8. An isolated polynucleotide from coryneform bacteria containing a polynucleotide sequence coding for the NuoW gene, which is chosen from the group

a) a polynucleotide that is at least 70% identical with a polynucleotide that codes for a polypeptide that contains the amino acid sequence of SEQ ID No. 16,

b) a polynucleotide that codes for a polypeptide that contains an amino acid sequence that is at least 70% identical to the amino acid sequence of SEQ ID No. 16,

c) a polynucleotide that is complementary to the polynucleotides of a) or b), and

d) a polynucleotide containing at least 15 successive nucleotides of the polynucleotide sequence of a), b) or c),

where the polypeptide preferably has the activity of the NADH dehydrogenase subunit W.

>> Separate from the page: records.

beta-Oxidation (module M00087, complete in this genome):
Step 1: Palmitoyl-CoA <=> trans-Hexadec-2-enoyl-CoA. Palmitoyl-CoA + FAD <=> trans-Hexadec-2-enoyl-CoA + FADH2 (R01279, EC 1.3.8.7). Catalysed by acyl-CoA dehydrogenase: R1T41_01630.
Step 2: trans-Hexadec-2-enoyl-CoA <=> (S)-3-Hydroxyhexadecanoyl-CoA. (S)-3-Hydroxyhexadecanoyl-CoA <=> trans-Hexadec-2-enoyl-CoA + H2O (R04738, EC 4.2.1.17). Catalysed by enoyl-CoA hydratase: R1T41_08555.
Step 3: (S)-3-Hydroxyhexadecanoyl-CoA <=> 3-Oxopalmitoyl-CoA. (S)-3-Hydroxyhexadecanoyl-CoA + NAD+ <=> 3-Oxopalmitoyl-CoA + NADH + H+ (R04737, EC 1.1.1.35). Catalysed by 3-hydroxyacyl-CoA dehydrogenase: R1T41_01660, R1T41_06875.
Step 4: 3-Oxopalmitoyl-CoA <=> Tetradecanoyl-CoA + Acetyl-CoA. Tetradecanoyl-CoA + Acetyl-CoA <=> CoA + 3-Oxopalmitoyl-CoA (R03991, EC 2.3.1.16). Catalysed by acetyl-CoA acyltransferase: R1T41_06870.
Step 5: Tetradecanoyl-CoA <=> trans-Tetradec-2-enoyl-CoA. Tetradecanoyl-CoA + FAD <=> trans-Tetradec-2-enoyl-CoA + FADH2 (R03990, EC 1.3.8.7). Catalysed by acyl-CoA dehydrogenase: R1T41_01630.
Step 6: trans-Tetradec-2-enoyl-CoA <=> (S)-3-Hydroxytetradecanoyl-CoA. (S)-3-Hydroxytetradecanoyl-CoA <=> trans-Tetradec-2-enoyl-CoA + H2O (R04740, EC 4.2.1.17). Catalysed by enoyl-CoA hydratase: R1T41_08555.
Step 7: (S)-3-Hydroxytetradecanoyl-CoA <=> 3-Oxotetradecanoyl-CoA. (S)-3-Hydroxytetradecanoyl-CoA + NAD+ <=> 3-Oxotetradecanoyl-CoA + NADH (R04739, EC 1.1.1.35). Catalysed by 3-hydroxyacyl-CoA dehydrogenase: R1T41_01660, R1T41_06875.
Step 8: 3-Oxotetradecanoyl-CoA <=> Lauroyl-CoA + Acetyl-CoA. Lauroyl-CoA + Acetyl-CoA <=> CoA + 3-Oxotetradecanoyl-CoA (R03858, EC 2.3.1.16). Catalysed by acetyl-CoA acyltransferase: R1T41_06870.
Step 9: Lauroyl-CoA <=> 2-trans-Dodecenoyl-CoA. Lauroyl-CoA + FAD <=> 2-trans-Dodecenoyl-CoA + FADH2 (R03857, EC 1.3.8.7). Catalysed by acyl-CoA dehydrogenase: R1T41_01630.
Step 10: 2-trans-Dodecenoyl-CoA <=> (S)-3-Hydroxydodecanoyl-CoA. (S)-3-Hydroxydodecanoyl-CoA <=> 2-trans-Dodecenoyl-CoA + H2O (R04170, EC 4.2.1.17). Catalysed by enoyl-CoA hydratase: R1T41_08555.
Step 11: (S)-3-Hydroxydodecanoyl-CoA <=> 3-Oxododecanoyl-CoA. (S)-3-Hydroxydodecanoyl-CoA + NAD+ <=> 3-Oxododecanoyl-CoA + NADH + H+ (R04741, EC 1.1.1.35). Catalysed by 3-hydroxyacyl-CoA dehydrogenase: R1T41_01660, R1T41_06875.
Step 12: 3-Oxododecanoyl-CoA <=> Decanoyl-CoA + Acetyl-CoA. Decanoyl-CoA + Acetyl-CoA <=> CoA + 3-Oxododecanoyl-CoA (R04742, EC 2.3.1.16). Catalysed by acetyl-CoA acyltransferase: R1T41_06870.
Step 13: Decanoyl-CoA <=> trans-Dec-2-enoyl-CoA. Decanoyl-CoA + FAD <=> trans-Dec-2-enoyl-CoA + FADH2 (R04754, EC 1.3.8.7). Catalysed by acyl-CoA dehydrogenase: R1T41_01630.
Step 14: trans-Dec-2-enoyl-CoA <=> (S)-Hydroxydecanoyl-CoA. (S)-Hydroxydecanoyl-CoA <=> trans-Dec-2-enoyl-CoA + H2O (R04744, EC 4.2.1.17). Catalysed by enoyl-CoA hydratase: R1T41_08555.
Step 15: (S)-Hydroxydecanoyl-CoA <=> 3-Oxodecanoyl-CoA. (S)-Hydroxydecanoyl-CoA + NAD+ <=> 3-Oxodecanoyl-CoA + NADH + H+ (R04743, EC 1.1.1.35). Catalysed by 3-hydroxyacyl-CoA dehydrogenase: R1T41_01660, R1T41_06875.
Step 16: 3-Oxodecanoyl-CoA <=> Octanoyl-CoA + Acetyl-CoA. Octanoyl-CoA + Acetyl-CoA <=> CoA + 3-Oxodecanoyl-CoA (R03778, EC 2.3.1.16). Catalysed by acetyl-CoA acyltransferase: R1T41_06870.
Step 17: Octanoyl-CoA <=> trans-Oct-2-enoyl-CoA. Octanoyl-CoA + FAD <=> trans-Oct-2-enoyl-CoA + FADH2 (R03777, EC 1.3.8.7). Catalysed by acyl-CoA dehydrogenase: R1T41_01630.
Step 18: trans-Oct-2-enoyl-CoA <=> (S)-3-Hydroxyoctanoyl-CoA. (S)-3-Hydroxyoctanoyl-CoA <=> trans-Oct-2-enoyl-CoA + H2O (R04746, EC 4.2.1.17). Catalysed by enoyl-CoA hydratase: R1T41_08555.
Step 19: (S)-3-Hydroxyoctanoyl-CoA <=> 3-Oxooctanoyl-CoA. (S)-3-Hydroxyoctanoyl-CoA + NAD+ <=> 3-Oxooctanoyl-CoA + NADH + H+ (R04745, EC 1.1.1.35). Catalysed by 3-hydroxyacyl-CoA dehydrogenase: R1T41_01660, R1T41_06875.
Step 20: 3-Oxooctanoyl-CoA <=> Hexanoyl-CoA + Acetyl-CoA. Hexanoyl-CoA + Acetyl-CoA <=> CoA + 3-Oxooctanoyl-CoA (R04747, EC 2.3.1.16). Catalysed by acetyl-CoA acyltransferase: R1T41_06870.
Step 21: Hexanoyl-CoA <=> trans-Hex-2-enoyl-CoA. Hexanoyl-CoA + FAD <=> trans-Hex-2-enoyl-CoA + FADH2 (R04751, EC 1.3.8.1, 1.3.8.7). Catalysed by butyryl-CoA dehydrogenase: R1T41_06055; acyl-CoA dehydrogenase: R1T41_01630.
Step 22: trans-Hex-2-enoyl-CoA <=> (S)-Hydroxyhexanoyl-CoA. (S)-Hydroxyhexanoyl-CoA <=> trans-Hex-2-enoyl-CoA + H2O (R04749, EC 4.2.1.17). Catalysed by enoyl-CoA hydratase: R1T41_08555.
Step 23: (S)-Hydroxyhexanoyl-CoA <=> 3-Oxohexanoyl-CoA. (S)-Hydroxyhexanoyl-CoA + NAD+ <=> 3-Oxohexanoyl-CoA + NADH + H+ (R04748, EC 1.1.1.35). Catalysed by 3-hydroxyacyl-CoA dehydrogenase: R1T41_01660, R1T41_06875.
Step 24: 3-Oxohexanoyl-CoA <=> Butanoyl-CoA + Acetyl-CoA. Acetyl-CoA + Butanoyl-CoA <=> CoA + 3-Oxohexanoyl-CoA (R01177, EC 2.3.1.16, 2.3.1.9). Catalysed by acetyl-CoA C-acetyltransferase: R1T41_04225, R1T41_06065; acetyl-CoA acyltransferase: R1T41_06870.
Step 25: Butanoyl-CoA <=> Crotonoyl-CoA. Butanoyl-CoA + FAD <=> FADH2 + Crotonoyl-CoA (R01175, EC 1.3.8.1, 1.3.8.7). Catalysed by butyryl-CoA dehydrogenase: R1T41_06055; acyl-CoA dehydrogenase: R1T41_01630.
Step 26: Crotonoyl-CoA <=> (S)-3-Hydroxybutanoyl-CoA. (S)-3-Hydroxybutanoyl-CoA <=> Crotonoyl-CoA + H2O (R03026, EC 4.2.1.17). Catalysed by enoyl-CoA hydratase: R1T41_08555.
Step 27: (S)-3-Hydroxybutanoyl-CoA <=> Acetoacetyl-CoA. (S)-3-Hydroxybutanoyl-CoA + NAD+ <=> Acetoacetyl-CoA + NADH + H+ (R01975, EC 1.1.1.35). Catalysed by 3-hydroxyacyl-CoA dehydrogenase: R1T41_01660, R1T41_06875.
Step 28: Acetoacetyl-CoA <=> Acetyl-CoA. 2 Acetyl-CoA <=> CoA + Acetoacetyl-CoA (R00238, EC 2.3.1.16, 2.3.1.9). Catalysed by acetyl-CoA C-acetyltransferase: R1T41_04225, R1T41_06065; acetyl-CoA acyltransferase: R1T41_06870.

9. A method for producing metabolic products, which is characterized by the fact that the following steps are carried out:

a) fermentation of the bacteria producing the desired metabolic product, in which one or more of the genes chosen from the group ctaD, ctaE, qcrC, qcrA, qcrB, nuoU, nuoV and nuoW is weakened or enhanced.

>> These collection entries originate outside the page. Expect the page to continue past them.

One subsystem of The Consensus Genome-Scale Metabolic Model of Yeast (hongzhonglu/digital_cell_course), a genome-scale metabolic model of Saccharomyces cerevisiae S288C: 60 reactions and 2 genes.

1. 1-phosphatidyl-1D-myo-inositol (1-16:0, 2-16:1) transport, ER membrane-cell envelope
   1-phosphatidyl-1D-myo-inositol (1-16:0, 2-16:1) [endoplasmic reticulum membrane] ⇌ 1-phosphatidyl-1D-myo-inositol (1-16:0, 2-16:1) [cell envelope]

2. 1-phosphatidyl-1D-myo-inositol (1-16:1, 2-16:1) transport, ER membrane-cell envelope
   1-phosphatidyl-1D-myo-inositol (1-16:1, 2-16:1) [endoplasmic reticulum membrane] ⇌ 1-phosphatidyl-1D-myo-inositol (1-16:1, 2-16:1) [cell envelope]

3. 1-phosphatidyl-1D-myo-inositol (1-18:0, 2-16:1) transport, ER membrane-cell envelope
   1-phosphatidyl-1D-myo-inositol (1-18:0, 2-16:1) [endoplasmic reticulum membrane] ⇌ 1-phosphatidyl-1D-myo-inositol (1-18:0, 2-16:1) [cell envelope]

4. 1-phosphatidyl-1D-myo-inositol (1-18:1, 2-16:1) transport, ER membrane-cell envelope
   1-phosphatidyl-1D-myo-inositol (1-18:1, 2-16:1) [endoplasmic reticulum membrane] ⇌ 1-phosphatidyl-1D-myo-inositol (1-18:1, 2-16:1) [cell envelope]

5. 1-phosphatidyl-1D-myo-inositol (1-16:0, 2-18:1) transport, ER membrane-cell envelope
   1-phosphatidyl-1D-myo-inositol (1-16:0, 2-18:1) [endoplasmic reticulum membrane] ⇌ 1-phosphatidyl-1D-myo-inositol (1-16:0, 2-18:1) [cell envelope]

6. 1-phosphatidyl-1D-myo-inositol (1-16:1, 2-18:1) transport, ER membrane-cell envelope
   1-phosphatidyl-1D-myo-inositol (1-16:1, 2-18:1) [endoplasmic reticulum membrane] ⇌ 1-phosphatidyl-1D-myo-inositol (1-16:1, 2-18:1) [cell envelope]

7. 1-phosphatidyl-1D-myo-inositol (1-18:0, 2-18:1) transport, ER membrane-cell envelope
   1-phosphatidyl-1D-myo-inositol (1-18:0, 2-18:1) [endoplasmic reticulum membrane] ⇌ 1-phosphatidyl-1D-myo-inositol (1-18:0, 2-18:1) [cell envelope]

8. 1-phosphatidyl-1D-myo-inositol (1-18:1, 2-18:1) transport, ER membrane-cell envelope
   1-phosphatidyl-1D-myo-inositol (1-18:1, 2-18:1) [endoplasmic reticulum membrane] ⇌ 1-phosphatidyl-1D-myo-inositol (1-18:1, 2-18:1) [cell envelope]

9. phosphatidylcholine (1-16:0, 2-16:1) transport, ER membrane-cell envelope
   phosphatidylcholine (1-16:0, 2-16:1) [endoplasmic reticulum membrane] ⇌ phosphatidylcholine (1-16:0, 2-16:1) [cell envelope]

10. phosphatidylcholine (1-16:1, 2-16:1) transport, ER membrane-cell envelope
   phosphatidylcholine (1-16:1, 2-16:1) [endoplasmic reticulum membrane] ⇌ phosphatidylcholine (1-16:1, 2-16:1) [cell envelope]

11. phosphatidylcholine (1-18:0, 2-16:1) transport, ER membrane-cell envelope
   phosphatidylcholine (1-18:0, 2-16:1) [endoplasmic reticulum membrane] ⇌ phosphatidylcholine (1-18:0, 2-16:1) [cell envelope]

12. phosphatidylcholine (1-18:1, 2-16:1) transport, ER membrane-cell envelope
   phosphatidylcholine (1-18:1, 2-16:1) [endoplasmic reticulum membrane] ⇌ phosphatidylcholine (1-18:1, 2-16:1) [cell envelope]

13. phosphatidylcholine (1-16:0, 2-18:1) transport, ER membrane-cell envelope
   phosphatidylcholine (1-16:0, 2-18:1) [endoplasmic reticulum membrane] ⇌ phosphatidylcholine (1-16:0, 2-18:1) [cell envelope]

14. phosphatidylcholine (1-16:1, 2-18:1) transport, ER membrane-cell envelope
   phosphatidylcholine (1-16:1, 2-18:1) [endoplasmic reticulum membrane] ⇌ phosphatidylcholine (1-16:1, 2-18:1) [cell envelope]

15. phosphatidylcholine (1-18:0, 2-18:1) transport, ER membrane-cell envelope
   phosphatidylcholine (1-18:0, 2-18:1) [endoplasmic reticulum membrane] ⇌ phosphatidylcholine (1-18:0, 2-18:1) [cell envelope]

16. phosphatidylcholine (1-18:1, 2-18:1) transport, ER membrane-cell envelope
   phosphatidylcholine (1-18:1, 2-18:1) [endoplasmic reticulum membrane] ⇌ phosphatidylcholine (1-18:1, 2-18:1) [cell envelope]

17. phosphatidylethanolamine (1-16:0, 2-16:1) transport, ER membrane-cell envelope
   phosphatidylethanolamine (1-16:0, 2-16:1) [endoplasmic reticulum membrane] ⇌ phosphatidylethanolamine (1-16:0, 2-16:1) [cell envelope]
   Genes: DRS2 [YAL026C]

18. phosphatidylethanolamine (1-16:1, 2-16:1) transport, ER membrane-cell envelope
   phosphatidylethanolamine (1-16:1, 2-16:1) [endoplasmic reticulum membrane] ⇌ phosphatidylethanolamine (1-16:1, 2-16:1) [cell envelope]
   Genes: DRS2 [YAL026C]

19. phosphatidylethanolamine (1-18:0, 2-16:1) transport, ER membrane-cell envelope
   phosphatidylethanolamine (1-18:0, 2-16:1) [endoplasmic reticulum membrane] ⇌ phosphatidylethanolamine (1-18:0, 2-16:1) [cell envelope]
   Genes: DRS2 [YAL026C]

20. phosphatidylethanolamine (1-18:1, 2-16:1) transport, ER membrane-cell envelope
   phosphatidylethanolamine (1-18:1, 2-16:1) [endoplasmic reticulum membrane] ⇌ phosphatidylethanolamine (1-18:1, 2-16:1) [cell envelope]
   Genes: DRS2 [YAL026C]

21. phosphatidylethanolamine (1-16:0, 2-18:1) transport, ER membrane-cell envelope
   phosphatidylethanolamine (1-16:0, 2-18:1) [endoplasmic reticulum membrane] ⇌ phosphatidylethanolamine (1-16:0, 2-18:1) [cell envelope]
   Genes: DRS2 [YAL026C]

22. phosphatidylethanolamine (1-16:1, 2-18:1) transport, ER membrane-cell envelope
   phosphatidylethanolamine (1-16:1, 2-18:1) [endoplasmic reticulum membrane] ⇌ phosphatidylethanolamine (1-16:1, 2-18:1) [cell envelope]
   Genes: DRS2 [YAL026C]

23. phosphatidylethanolamine (1-18:0, 2-18:1) transport, ER membrane-cell envelope
   phosphatidylethanolamine (1-18:0, 2-18:1) [endoplasmic reticulum membrane] ⇌ phosphatidylethanolamine (1-18:0, 2-18:1) [cell envelope]
   Genes: DRS2 [YAL026C]

24. phosphatidylethanolamine (1-18:1, 2-18:1) transport, ER membrane-cell envelope
   phosphatidylethanolamine (1-18:1, 2-18:1) [endoplasmic reticulum membrane] ⇌ phosphatidylethanolamine (1-18:1, 2-18:1) [cell envelope]
   Genes: DRS2 [YAL026C]

25. phosphatidyl-L-serine (1-16:0, 2-16:1) transport, ER membrane-cell envelope
   phosphatidyl-L-serine (1-16:0, 2-16:1) [endoplasmic reticulum membrane] ⇌ phosphatidyl-L-serine (1-16:0, 2-16:1) [cell envelope]
   Genes: NEO1 [YIL048W]

26. phosphatidyl-L-serine (1-16:1, 2-16:1) transport, ER membrane-cell envelope
   phosphatidyl-L-serine (1-16:1, 2-16:1) [endoplasmic reticulum membrane] ⇌ phosphatidyl-L-serine (1-16:1, 2-16:1) [cell envelope]
   Genes: NEO1 [YIL048W]

27. phosphatidyl-L-serine (1-18:0, 2-16:1) transport, ER membrane-cell envelope
   phosphatidyl-L-serine (1-18:0, 2-16:1) [endoplasmic reticulum membrane] ⇌ phosphatidyl-L-serine (1-18:0, 2-16:1) [cell envelope]
   Genes: NEO1 [YIL048W]

28. phosphatidyl-L-serine (1-18:1, 2-16:1) transport, ER membrane-cell envelope
   phosphatidyl-L-serine (1-18:1, 2-16:1) [endoplasmic reticulum membrane] ⇌ phosphatidyl-L-serine (1-18:1, 2-16:1) [cell envelope]
   Genes: NEO1 [YIL048W]

29. phosphatidyl-L-serine (1-16:0, 2-18:1) transport, ER membrane-cell envelope
   phosphatidyl-L-serine (1-16:0, 2-18:1) [endoplasmic reticulum membrane] ⇌ phosphatidyl-L-serine (1-16:0, 2-18:1) [cell envelope]
   Genes: NEO1 [YIL048W]

30. phosphatidyl-L-serine (1-16:1, 2-18:1) transport, ER membrane-cell envelope
   phosphatidyl-L-serine (1-16:1, 2-18:1) [endoplasmic reticulum membrane] ⇌ phosphatidyl-L-serine (1-16:1, 2-18:1) [cell envelope]
   Genes: NEO1 [YIL048W]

b) enrichment of the desired metabolic products in a medium or in the cells of the bacteria, and

c) isolation of the metabolic products.

10. A method as in claim 9, which is characterized by the fact that the metabolic product is an amino acid chosen from the group L-asparagine, L-threonine, L-serine, L-glutamate, L-glycine, L-alanine, L-cysteine, L-valine, L-methionine, L-isoleucine, L-leucine, L-tyrosine, L-phenylalanine, L-histidine, L-lysine, L-tryptophan, L-arginine.

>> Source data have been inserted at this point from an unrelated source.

[Further reactions]
* AMP => Adenine. AMP + H2O <=> Adenine + D-Ribose 5-phosphate (R00182, EC 3.2.2.4). Catalysed by AMP nucleosidase: HZ993_17015.
* Adenine <=> AMP. AMP + Diphosphate <=> Adenine + 5-Phospho-alpha-D-ribose 1-diphosphate (R00190, EC 2.4.2.7). Catalysed by adenine phosphoribosyltransferase: HZ993_14780.
* Adenine => Hypoxanthine. Adenine + H2O <=> Hypoxanthine + Ammonia (R01244, EC 3.5.4.2). Catalysed by adenine deaminase: HZ993_08615.
* GMP => IMP. IMP + Ammonia + NADP+ <=> GMP + NADPH + H+ (R01134, EC 1.7.1.7). Catalysed by GMP reductase: HZ993_07875.
* dGTP => Deoxyguanosine. dGTP + H2O <=> Deoxyguanosine + Triphosphate (R01856, EC 3.1.5.1). Catalysed by dGTPase: HZ993_20800.
* dGMP => Deoxyguanosine. dGMP + H2O <=> Deoxyguanosine + Orthophosphate (R01968, EC 3.1.3.5). Catalysed by 5'-nucleotidase: HZ993_09740; 5'/3'-nucleotidase: surE; 5'-nucleotidase / UDP-sugar diphosphatase: HZ993_21600.
* dGMP <=> dGDP. ATP + dGMP <=> ADP + dGDP (R02090, EC 2.7.4.8). Catalysed by guanylate kinase: gmk.
* Cytosine => Uracil. Cytosine + H2O <=> Uracil + Ammonia (R00974, EC 3.5.4.1). Catalysed by cytosine/creatinine deaminase: HZ993_03805.
* Uracil => UMP. UMP + Diphosphate <=> Uracil + 5-Phospho-alpha-D-ribose 1-diphosphate (R00966, EC 2.4.2.9). Catalysed by uracil phosphoribosyltransferase: upp (HZ993_03795); pyrimidine operon attenuation protein / uracil phosphoribosyltransferase: pyrR (HZ993_19395).
* UMP => Uridine. UMP + H2O <=> Uridine + Orthophosphate (R00963, EC 3.1.3.5). Catalysed by 5'-nucleotidase: HZ993_09740; 5'/3'-nucleotidase: surE; 5'-nucleotidase / UDP-sugar diphosphatase: HZ993_21600.
* Uridine => UMP. ATP + Uridine <=> ADP + UMP (R00964, EC 2.7.1.48). Catalysed by uridine kinase: udk (HZ993_23790).
* Uridine => UMP. GTP + Uridine <=> GDP + UMP (R00968, EC 2.7.1.48). Catalysed by uridine kinase: udk.
* Uridine <=> Uracil. Uridine + Orthophosphate <=> Uracil + alpha-D-Ribose 1-phosphate (R01876, EC 2.4.2.2). Catalysed by purine/pyrimidine-nucleoside phosphorylase: HZ993_22655.
* CMP => Cytidine. CMP + H2O <=> Cytidine + Orthophosphate (R00511, EC 3.1.3.5). Catalysed by 5'-nucleotidase: HZ993_09740; 5'/3'-nucleotidase: surE; 5'-nucleotidase / UDP-sugar diphosphatase: HZ993_21600.
* Cytidine => CMP. ATP + Cytidine <=> ADP + CMP (R00513, EC 2.7.1.48). Catalysed by uridine kinase: udk.
* Cytidine => CMP. GTP + Cytidine <=> GDP + CMP (R00517, EC 2.7.1.48). Catalysed by uridine kinase: udk.
* Cytidine <=> Cytosine. Cytidine + Orthophosphate <=> Cytosine + alpha-D-Ribose 1-phosphate (R02296, EC 2.4.2.2). Catalysed by purine/pyrimidine-nucleoside phosphorylase: HZ993_22655.
* dUMP => dUDP. ATP + dUMP <=> ADP + dUDP (R02098, EC 2.7.4.9). Catalysed by dTMP kinase: HZ993_02295.
* dUMP => Deoxyuridine. dUMP + H2O <=> Deoxyuridine + Orthophosphate (R02102, EC 3.1.3.5). Catalysed by 5'-nucleotidase: HZ993_09740; 5'/3'-nucleotidase: surE; 5'-nucleotidase / UDP-sugar diphosphatase: HZ993_21600.
* Deoxyuridine => dUMP. ATP + Deoxyuridine <=> ADP + dUMP (R02099, EC 2.7.1.21). Catalysed by thymidine kinase: HZ993_03980.
* dCMP => Deoxycytidine. dCMP + H2O <=> Deoxycytidine + Orthophosphate (R01664, EC 3.1.3.5). Catalysed by 5'-nucleotidase: HZ993_09740; 5'/3'-nucleotidase: surE; 5'-nucleotidase / UDP-sugar diphosphatase: HZ993_21600.
* dCTP => dUTP. dCTP + H2O <=> dUTP + Ammonia (R02325, EC 3.5.4.13). Catalysed by dCTP deaminase: HZ993_08560.
* dTMP => Thymidine. dTMP + H2O <=> Thymidine + Orthophosphate (R01569, EC 3.1.3.5). Catalysed by 5'-nucleotidase: HZ993_09740; 5'/3'-nucleotidase: surE; 5'-nucleotidase / UDP-sugar diphosphatase: HZ993_21600.
* Thymidine => dTMP. ATP + Thymidine <=> ADP + dTMP (R01567, EC 2.7.1.21). Catalysed by thymidine kinase: HZ993_03980.
* Thymidine <=> Thymine. Thymidine + Orthophosphate <=> Thymine + 2-Deoxy-D-ribose 1-phosphate (R01570, EC 2.4.2.2, 2.4.2.4). Catalysed by thymidine phosphorylase: HZ993_05605; purine/pyrimidine-nucleoside phosphorylase: HZ993_22655.
* dTTP => dTMP. dTTP + H2O <=> dTMP + Diphosphate (R11323, EC 3.6.1.-). Catalysed by nucleoside triphosphate pyrophosphatase: maf (HZ993_03690).
* Adenosine <=> Adenine. Adenosine + Orthophosphate <=> Adenine + alpha-D-Ribose 1-phosphate (R01561, EC 2.4.2.1). Catalysed by purine-nucleoside/S-methyl-5'-thioadenosine phosphorylase / adenosine deaminase: pgeF; purine/pyrimidine-nucleoside phosphorylase: HZ993_22655.
* Xanthosine 5'-phosphate => Xanthosine. Xanthosine 5'-phosphate + H2O <=> Xanthosine + Orthophosphate (R02719, EC 3.1.3.5). Catalysed by 5'-nucleotidase: HZ993_09740; 5'/3'-nucleotidase: surE; 5'-nucleotidase / UDP-sugar diphosphatase: HZ993_21600.
* Xanthosine <=> Xanthine. Xanthosine + Orthophosphate <=> Xanthine + alpha-D-Ribose 1-phosphate (R02297, EC 2.4.2.1). Catalysed by purine/pyrimidine-nucleoside phosphorylase: HZ993_22655.
* UTP => UMP. UTP + H2O <=> UMP + Diphosphate (R00662, EC 3.6.1.-). Catalysed by nucleoside triphosphate pyrophosphatase: maf; UTP pyrophosphatase: HZ993_08085.
* CTP => CMP. CTP + H2O <=> CMP + Diphosphate (R00515, EC 3.6.1.-). Catalysed by nucleoside triphosphate pyrophosphatase: maf.
* XTP => Xanthosine 5'-phosphate. XTP + H2O <=> Xanthosine 5'-phosphate + Diphosphate (R02720, EC 3.6.1.66). Catalysed by XTP/dITP diphosphohydrolase: rdgB (HZ993_09160).
* dIDP <=> dITP. ATP + dIDP <=> ADP + dITP (R03530, EC 2.7.4.6). Catalysed by nucleoside-diphosphate kinase: ndk.
* dITP => 2'-Deoxyinosine 5'-phosphate. dITP + H2O <=> 2'-Deoxyinosine 5'-phosphate + Diphosphate (R03531, EC 3.6.1.66). Catalysed by XTP/dITP diphosphohydrolase: rdgB.
* 2'-Deoxyinosine 5'-phosphate => Deoxyinosine. 2'-Deoxyinosine 5'-phosphate + H2O <=> Deoxyinosine + Orthophosphate (R12958, EC 3.1.3.5). Catalysed by 5'-nucleotidase: HZ993_09740; 5'/3'-nucleotidase: surE; 5'-nucleotidase / UDP-sugar diphosphatase: HZ993_21600.
* IDP <=> ITP. ATP + IDP <=> ADP + ITP (R00722, EC 2.7.4.6). Catalysed by nucleoside-diphosphate kinase: ndk.
* dAMP <=> dADP. ATP + dAMP <=> ADP + dADP (R01547, EC 2.7.4.3). Catalysed by adenylate kinase: adk.
* dAMP => Deoxyadenosine. dAMP + H2O <=> Deoxyadenosine + Orthophosphate (R02088, EC 3.1.3.5). Catalysed by 5'-nucleotidase: HZ993_09740; 5'/3'-nucleotidase: surE; 5'-nucleotidase / UDP-sugar diphosphatase: HZ993_21600.
* Deoxyadenosine => Deoxyinosine. Deoxyadenosine + H2O <=> Deoxyinosine + Ammonia (R02556, EC 3.5.4.4). Catalysed by adenosine deaminase: HZ993_02770.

11. A method as in claim 9, which is characterized by the fact that the metabolic product is an organic acid, preferably chosen from the group acetic acid, citric acid, isocitric acid, lactic acid, succinic acid, fumaric acid, ketoglutaric acid, pyrotartaric acid and malic acid.

12. A method as in claim 9, which is characterized by the fact that the metabolic product is a vitamin.

13. A method as in claim 9, which is characterized by the fact that the metabolic product is a nucleoside or nucleotide.

14. A method as in claim 9, which is characterized by the fact that the metabolic product is a mono- or polyhydric alcohol.

15. A method for detecting RNA, cDNA and DNA in order to isolate nucleic acids, or polynucleotides or genes, which is characterized by the fact that the polynucleotide sequences in accordance with claims 1 to 8 are used as hybridization probes.

16. A method as in claim 15, which is characterized by the fact that the hybridization is carried out under stringency corresponding to a maximum of 2×SSC.